House Speaker Boehner has long threatened to sue President Obama for failure to adhere to laws set by Congress. The suit is particularly a reaction to the Affordable Care Act. The rapid fire manner in which the act became the law of the land riddled it with challenges that even the President who was its greatest promoter did not foresee. ACA did not allow Americans to keep their doctors, nor did it lower medical costs. Deadlines could not be implemented on schedule. Rather than returning to Congress to remedy the lacunae of the landmark legislation, President Obama implemented changes by executive order. Boehner may not be a champion of the ACA, but as Speaker is duty bound to guard the power of Congress, i.e. to stop the President from usurping congressional prerogatives. Like it or not, the ACA reflected the collective will of the American legislature.
Many consider this suit to be an anti-Democratic plot. However, why use ACA which the Republicans opposed as the basis for legal action? It is an effort to protect Congress. If the suit advances through the court system, it will prevent repetition of past historical events in which individuals ignored legislatures to grab power. Students of ancient history are aware that there had been no emperor in Rome until the Roman Senate failed to oppose to the power grab of Julius Caesar. His name became the honorific by which all later Roman emperors were identified. In the nineteenth century Napoleon rose to his power in a similar manner. Hitler became fuehrer by appointment and later received the rubber stamp of the Reichstag. Each of these men has a special, ignominious place in history as totalitarian dictatorial, megalomaniacs.|
Obama is not an imperialist. He continues to recognize that his position is to serve the needs of the people. His use of executive orders is to reach a higher good that might be retarded if Congress were more actively consulted. But given a free hand, his actions may compromise the structure of American government, as was done by each of the three cited above.

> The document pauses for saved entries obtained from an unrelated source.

115. glycerol-3-phosphate acyltransferase (C14:0) (rxn08547_c), EC 2.3.1.15
   Glycerol-3-phosphate + Myristoyl-ACP => ACP + 1-tetradecanoyl-sn-glycerol 3-phosphate  (cytosol)
   Genes: (MEint3163_CDS_2050 or MEint3163_CDS_1215) and MEint3163_CDS_2113

116. Phosphatidylglycerol synthase (n-C12:0) (rxn09108_c), EC 2.7.8.5
   Glycerol-3-phosphate + CDP-1,2-didodecanoylglycerol <=> CMP + Phosphatidylglycerophosphate didodecanoyl  (cytosol)
   Genes: MEint3163_CDS_2210 or MEint3163_CDS_1972 or MEint3163_CDS_2151

117. glycerol-3-phosphate acyltransferase (C14:1) (rxn08548_c), EC 2.3.1.15
   Glycerol-3-phosphate + Tetradecenoyl-ACP => ACP + 1-tetradec-7-enoyl-sn-glycerol 3-phosphate  (cytosol)
   Genes: (MEint3163_CDS_2050 or MEint3163_CDS_1215) and MEint3163_CDS_2113

118. 1-tetradec-7-enoyl-sn-glycerol 3-phosphate O-acyltransferase (n-C14:1) (rxn08085_c), EC 2.3.1.51
   Tetradecenoyl-ACP + 1-tetradec-7-enoyl-sn-glycerol 3-phosphate => ACP + 1,2-ditetradec-7-enoyl-sn-glycerol 3-phosphate  (cytosol)
   Genes: MEint3163_CDS_3707

119. CDP-diacylglycerol synthetase (n-C14:1) (rxn08308_c), EC 2.7.7.41
   CTP + 1,2-ditetradec-7-enoyl-sn-glycerol 3-phosphate <=> PPi + CDP-1,2-ditetradec-7-enoylglycerol  (cytosol)
   Genes: MEint3163_CDS_1963

120. glycerol-3-phosphate acyltransferase (C12:0) (rxn08546_c), EC 2.3.1.15
   Glycerol-3-phosphate + Dodecanoyl-ACP => ACP + 1-dodecanoyl-sn-glycerol 3-phosphate  (cytosol)
   Genes: (MEint3163_CDS_2050 or MEint3163_CDS_1215) and MEint3163_CDS_2113

121. 1-tetradecanoyl-sn-glycerol 3-phosphate O-acyltransferase (n-C12:0) (rxn08083_c), EC 2.3.1.51
   Dodecanoyl-ACP + 1-dodecanoyl-sn-glycerol 3-phosphate => ACP + 1,2-didodecanoyl-sn-glycerol 3-phosphate  (cytosol)
   Genes: MEint3163_CDS_3707

122. CDP-diacylglycerol synthetase (n-C12:0) (rxn08306_c), EC 2.7.7.41
   CTP + 1,2-didodecanoyl-sn-glycerol 3-phosphate <=> PPi + CDP-1,2-didodecanoylglycerol  (cytosol)
   Genes: MEint3163_CDS_1963

123. Phosphatidylglycerol synthase (n-C16:1) (rxn09112_c), EC 2.7.8.5
   Glycerol-3-phosphate + CDP-1,2-dihexadec-9-enoylglycerol <=> CMP + Phosphatidylglycerophosphate dihexadec-9-enoyl  (cytosol)
   Genes: MEint3163_CDS_2210 or MEint3163_CDS_1972 or MEint3163_CDS_2151

124. palmitoyl-glycerol-3-phosphate O-acyltransferase (rxn10202_c), EC 2.3.1.15
   Glycerol-3-phosphate + Palmitoyl-CoA => CoA + 1-hexadecanoyl-sn-glycerol 3-phosphate  (cytosol)
   Genes: (MEint3163_CDS_2050 or MEint3163_CDS_1215) and MEint3163_CDS_2113

125. glycerol-3-phosphate acyltransferase (C16:1) (rxn08550_c), EC 2.3.1.15
   Glycerol-3-phosphate + Hexadecenoyl-ACP => ACP + 1-hexadec-9-enoyl-sn-glycerol 3-phosphate  (cytosol)
   Genes: (MEint3163_CDS_2050 or MEint3163_CDS_1215) and MEint3163_CDS_2113

126. 1-hexadec-7-enoyl-sn-glycerol 3-phosphate O-acyltransferase (n-C16:1) (rxn08087_c), EC 2.3.1.51
   Hexadecenoyl-ACP + 1-hexadec-9-enoyl-sn-glycerol 3-phosphate => ACP + 1,2-dihexadec-9-enoyl-sn-glycerol 3-phosphate  (cytosol)
   Genes: MEint3163_CDS_3707

127. CDP-diacylglycerol synthetase (n-C16:1) (rxn08310_c), EC 2.7.7.41
   CTP + 1,2-dihexadec-9-enoyl-sn-glycerol 3-phosphate <=> PPi + CDP-1,2-dihexadec-9-enoylglycerol  (cytosol)
   Genes: MEint3163_CDS_1963

128. D-Mannose-6-phosphate ketol-isomerase (rxn00559_c), EC 5.3.1.8
   D-mannose-6-phosphate <=> D-fructose-6-phosphate  (cytosol)
   Genes: MEint3163_CDS_1968
Lactobacillus crispatus strain UMNLC22 (Tjmoutinho/Lactobacillus): Reactions with no subsystem (part 2 of 2)
Organism: Lactobacillus crispatus
251 reactions and 180 genes.

reaction | equation | compartment | EC | gene rule | PMID
Biuret amidohydrolase | H2O + H+ + Biuret <=> CO2 + NH3 + Urea | cytosol | 3.5.1.84 | 47770__SBML_DOTVSBML_DOT__peg_._1614 or 47770__SBML_DOTVSBML_DOT__peg_._289 | -
Undecaprenyl-diphospho-N-acetylmuramoyl-(N-acetylglucosamine)- | ATP + NH3 + Undecaprenyl-diphospho-N-acetylmuramoyl-(N-acetylglucosamine)-L-alanyl-D-glutamyl-L-lysyl-D-alanyl-D-alanine => ADP + Phosphate + H+ + Undecaprenyl-diphospho-N-acetylmuramoyl-(N-acetylglucosamine)-L-alanyl-D-glutaminyl-L-lysyl-D-alanyl-D-alanine | cytosol | 6.3.1.2 | 47770__SBML_DOTVSBML_DOT__peg_._1757 | -
guanylate kinase (GMP:dATP) | H+ + dATP + GMP <=> GDP + dADP | cytosol | - | 47770__SBML_DOTVSBML_DOT__peg_._543 | -
rxn03282 | NAD + 5beta-Cholestane-3alpha,7alpha,26-triol <=> NADH + H+ + 3alpha,7alpha-Dihydroxy-5beta-cholestan-26-al | cytosol | 1.1.1.1 | 47770__SBML_DOTVSBML_DOT__peg_._320 | -
Isomaltose 6-alpha-D-glucanohydrolase | H2O + Brachiose => 2 D-Glucose | cytosol | 3.2.1.10 | 47770__SBML_DOTVSBML_DOT__peg_._1716 | -
RNA transcription | => RNA transcription | cytosol | - | 47770__SBML_DOTVSBML_DOT__peg_._1061 and 47770__SBML_DOTVSBML_DOT__peg_._1109 and 47770__SBML_DOTVSBML_DOT__peg_._1110 and 47770__SBML_DOTVSBML_DOT__peg_._1142 and 47770__SBML_DOTVSBML_DOT__peg_._1228 and 47770__SBML_DOTVSBML_DOT__peg_._519 and 47770__SBML_DOTVSBML_DOT__peg_._800 and 47770__SBML_DOTVSBML_DOT__peg_._906 and 47770__SBML_DOTVSBML_DOT__peg_._907 | -
CDP-diacylglycerol synthetase (n-C12:0) | CTP + 1,2-didodecanoyl-sn-glycerol 3-phosphate <=> PPi + H+ + CDP-1,2-didodecanoylglycerol | cytosol | 2.7.7.41 | 47770__SBML_DOTVSBML_DOT__peg_._1056 | -
alpha-D-Hexose 1-phosphate 1,6-phosphomutase | alpha-D-Hexose 1-phosphate <=> alpha-D-Hexose 6-phosphate | cytosol | 5.4.2.2 | 47770__SBML_DOTVSBML_DOT__peg_._1713 | -
formaldehyde:NAD+ oxidoreductase (mycothiol-formylating) | NAD + Formaldehyde + Mycothiol <=> NADH + H+ + S-Formylmycothiol | cytosol | 1.2.1.-, 1.2.1.66 | 47770__SBML_DOTVSBML_DOT__peg_._1902 | -
Acetyl-CoA:maltose O-acetyltransferase | Acetyl-CoA + Maltose => CoA + Acetyl-maltose | cytosol | 2.3.1.79 | 47770__SBML_DOTVSBML_DOT__peg_._389 | -
aminopeptidase | H2O + Ala-Leu => L-Alanine + L-Leucine | cytosol | 3.4.13.18 | 47770__SBML_DOTVSBML_DOT__peg_._1 or 47770__SBML_DOTVSBML_DOT__peg_._554 | -
isotetradecanoyl-lipoteichoic acid synthesis (n=24), linked, unsubstituted | 24 CDPglycerol + Diglucosyl-1,2 diisotetradecanoylglycerol <=> 24 CMP + 24 H+ + Isotetradecanoyllipoteichoic acid (n=24), linked, unsubstituted | cytosol | 2.7.8.12 | 47770__SBML_DOTVSBML_DOT__peg_._429 | -
isotetradecanoyl-lipoteichoic acid synthesis (n=24), unlinked, D-alanine substituted | 24 ATP + 24 D-Alanine + Isotetradecanoyllipoteichoic acid (n=24), linked, unsubstituted => 24 PPi + 24 AMP + 48 H+ + Isotetradecanoyllipoteichoic acid (n=24), linked, D-alanine substituted | cytosol | - | 47770__SBML_DOTVSBML_DOT__peg_._1948 | -
isotetradecanoyl-lipoteichoic acid synthesis (n=24), linked, glucose substituted | 24 UDP-glucose + Isotetradecanoyllipoteichoic acid (n=24), linked, unsubstituted <=> 24 UDP + Isotetradecanoyllipoteichoic acid (n=24), linked, glucose substituted | cytosol | 2.4.1.52 | 47770__SBML_DOTVSBML_DOT__peg_._425 | -
Thiamine metabolism in an organism or community that the file does not name
Subsystem of panAcidaminococcus (opencobra/cobratoolbox), a genome-scale metabolic model of an organism or community that the file does not name. It holds 11 reactions and 8 genes.

reaction | equation | compartment | EC | gene rule | PMID
4-amino-5-hydroxymethyl-2-methylpyrimidine synthetase | 5-amino-1-(5-phospho-D-ribosyl)imidazole + H2O => 4-Amino-5-hydroxymethyl-2-methylpyrimidine + glycolaldehyde + 0.5 O2 + phosphate | cytosol | - | g.2555.peg.1851 | -
hydroxymethylpyrimidine kinase (ATP) | 4-Amino-5-hydroxymethyl-2-methylpyrimidine + ATP => 4-Amino-2-methyl-5-phosphomethylpyrimidine + ADP + H+ | cytosol | 2.7.1.49 | 591001.3.peg.490 | -
phosphomethylpyrimidine kinase | 4-Amino-2-methyl-5-phosphomethylpyrimidine + ATP => 2-Methyl-4-amino-5-hydroxymethylpyrimidine diphosphate + ADP | cytosol | 2.7.4.7 | 591001.3.peg.490 | -
thiamine-phosphate diphosphorylase | 2-Methyl-4-amino-5-hydroxymethylpyrimidine diphosphate + 4-Methyl-5-(2-phosphoethyl)-thiazole + H+ => Diphosphate + Thiamin monophosphate | cytosol | 2.5.1.3 | 591001.3.peg.491 | -
thiamine-phosphate kinase | ATP + Thiamin monophosphate => ADP + Thiamine diphosphate | cytosol | 2.7.4.16 | - | -
4-amino-2-methyl-5-phosphomethylpyrimidine synthetase | 5-amino-1-(5-phospho-D-ribosyl)imidazole + H2O + NAD+ => 4-Amino-2-methyl-5-phosphomethylpyrimidine + 2 Formate + 3 H+ + NADH | cytosol | - | 591001.3.peg.517 | -
thiazole phosphate synthesis | ATP + L-cysteine + 1-deoxy-D-xylulose 5-phosphate + L-tyrosine => 4-Hydroxy-benzyl alcohol + 4-Methyl-5-(2-phosphoethyl)-thiazole + L-alanine + AMP + CO2 + H2O + H+ + Diphosphate | cytosol | - | unknown genes and (g.2555.peg.792 or g.2555.peg.1027) and unknown gene | -
Thiamin Pyrophosphokinase (Ec 2.7.6.2) | ATP + Thiamin => AMP + H+ + Thiamine diphosphate | cytosol | 2.7.6.2 | g.2555.peg.2006 | -
thiamine kinase | ATP + Thiamin => ADP + H+ + Thiamin monophosphate | cytosol | 2.7.1.89 | - | -
thiaminase | H2O + Thiamin => 4-Amino-5-hydroxymethyl-2-methylpyrimidine + 4-Methyl-5-(2-hydroxyethyl)-thiazole + H+ | cytosol | 3.5.99.2 | - | -
hydroxyethylthiazole kinase | 4-Methyl-5-(2-hydroxyethyl)-thiazole + ATP => 4-Methyl-5-(2-phosphoethyl)-thiazole + ADP + H+ | cytosol | 2.7.1.50 | g.2555.peg.1414 | -
Folate Metabolism in Peptoniphilus harei ACS 146 V Sch2b
Subsystem of EMBL GEMs Peptoniphilus harei ACS 146 V Sch2b, a genome-scale metabolic model of Peptoniphilus harei ACS 146 V Sch2b. It holds 9 reactions and 7 genes.
The model file names no subsystems; reactions are grouped by the subsystem or pathway that their identifiers have in BiGG, VMH, KEGG or MetaCyc.

1. Dihydrofolate reductase (DHFOR2)
   7,8-Dihydrofolate + NADP+ <=> NADPH + Folate  (cytosol)
   Genes: WP_005956098.1

2. Formimidoyltransferase cyclodeaminase reversible (FTCD), EC 4.3.1.4
   2 H+ + 5forthf c => 5,10-Methenyltetrahydrofolate + Ammonium  (cytosol)

3. Methenyltetrahydrofolate cyclohydrolase (MTHFC), EC 3.5.4.9
   H2O + 5,10-Methenyltetrahydrofolate <=> 10-Formyltetrahydrofolate + H+  (cytosol)
   Genes: WP_005953807.1 or WP_005953821.1 or WP_005955276.1

4. Methylenetetrahydrofolate dehydrogenase (NADP) (MTHFD), EC 1.5.1.5
   5,10-Methylenetetrahydrofolate + NADP+ <=> 5,10-Methenyltetrahydrofolate + NADPH  (cytosol)
   Genes: WP_005955276.1

5. Glycolaldehyde dehydrogenase (GCALDD), EC 1.2.1.21
   Glycolaldehyde + H2O + NAD+ => Glycolate + 2 H+ + NADH  (cytosol)

6. Formimidoyltransferase cyclodeaminase (GLUFORT), EC 4.3.1.4
   L-Glutamate + 5forthf c <=> H+ + 5,6,7,8-Tetrahydrofolate + N-Formimidoyl-L-glutamate  (cytosol)
   Genes: WP_005953758.1

7. Formate-tetrahydrofolate ligase (FTHFLi), EC 6.3.4.3
   ATP + Formate + 5,6,7,8-Tetrahydrofolate => 10-Formyltetrahydrofolate + ADP + Phosphate  (cytosol)
   Genes: WP_005953807.1

8. 2-amino-4-hydroxy-6-hydroxymethyldihydropteridine diphosphokinase (HPPK)
   ATP + 2 Amino 4 hydroxy 6 hydroxymethyl 7 8 dihydropteridine => AMP + H+ + 2 Amino 4 hydroxy 6 hydroxymethyl 7 8 dihydropteridine diphosphate  (cytosol)
   Genes: WP_005955336.1

9. Dihydropteroate synthase (FOLD3), EC 2.5.1.15
   4-Aminobenzoate + 2 Amino 4 hydroxy 6 hydroxymethyl 7 8 dihydropteridine diphosphate => Dihydropteroate + Diphosphate  (cytosol)
   Genes: WP_005957029.1
Cholinephosphotransferase 1 (gene CHPT1, UniProt Q8WUD6, HMDBP02855, locus 12q); also called AAPT1-like protein, Diacylglycerol cholinephosphotransferase 1, hCPT1 (part 3 of 12)

Organism: Homo sapiens

Associated metabolites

Current events reflect that this action is not grand standing by one party against the other. Israeli Prime Minister Binyamin Netanyahu argues that the current nuclear build up in Iran is a greater threat to world security than ISIS. That may be hyperbole, yet easing of American sanctions against Iran seems to already be in process. Iran has not been forced to repudiate its nuclear program that the UN earlier on Tuesday admitted may be for military purpose, as reported by the Associated Press. By suspending sanctions, President Obama would reject Congress’ desires. The passed sanctions against Iran were passed unanimously by the Senate, and yet White House lawyers have already stated that the President can negotiate with Iran on the basis of presidential authority, without seeking legislative support. Those lawyers argue that the President is entitled to suspend sanctions. If this future action is truly in the pipeline, it bolsters Boehner’s effort to stop the President. One must wonder, too, how the elimination of sanctions benefits President Obama, the Democratic Party or the American people.
In addition to lessons from ancient and modern history, precedents apply from Jewish tradition. Shemaya, an early sage of the rabbinic period, argued “love the enterprise but despise authority.” There may be no nobler action than service to the American people, whether as government officials or as members of the armed services. When power goes to the heads of office holders and soldiers, authority corrupts and is hateful.
The American government is inefficient by design. From its inception it has been divided into three centers of authority: the executive (presidency), the legislature (Congress) and the courts. Each arm influences the others. Each arm is also inhibited and prevented from too rapidly promoting its plans for theory to practice. This tripartite approach is reminiscent of Rabbi Simon’s teaching. Rabbi Simon described the societal structure of the perfect society using the terms of his time. “There are three crowns: a crown of scholarship, a crown of the priesthood and a crown of the monarchy. The crown of a good reputation rests on the backs of the others.”
In Rabbi Simon’s time the legislature of his period was a scholocracy. While there was no longer a king, a renewal of the kingship was badly wanted. Religious events were still organized by priests Regardless of where a leader’s power was based, having a good reputation, i.e. integrity, was more important than anything else.
President Obama acts according to his view of what is needed for America. However, if he pushes through an agenda against the will of the country’s elected legislature, it is his integrity that is questionable; hence the lawsuit.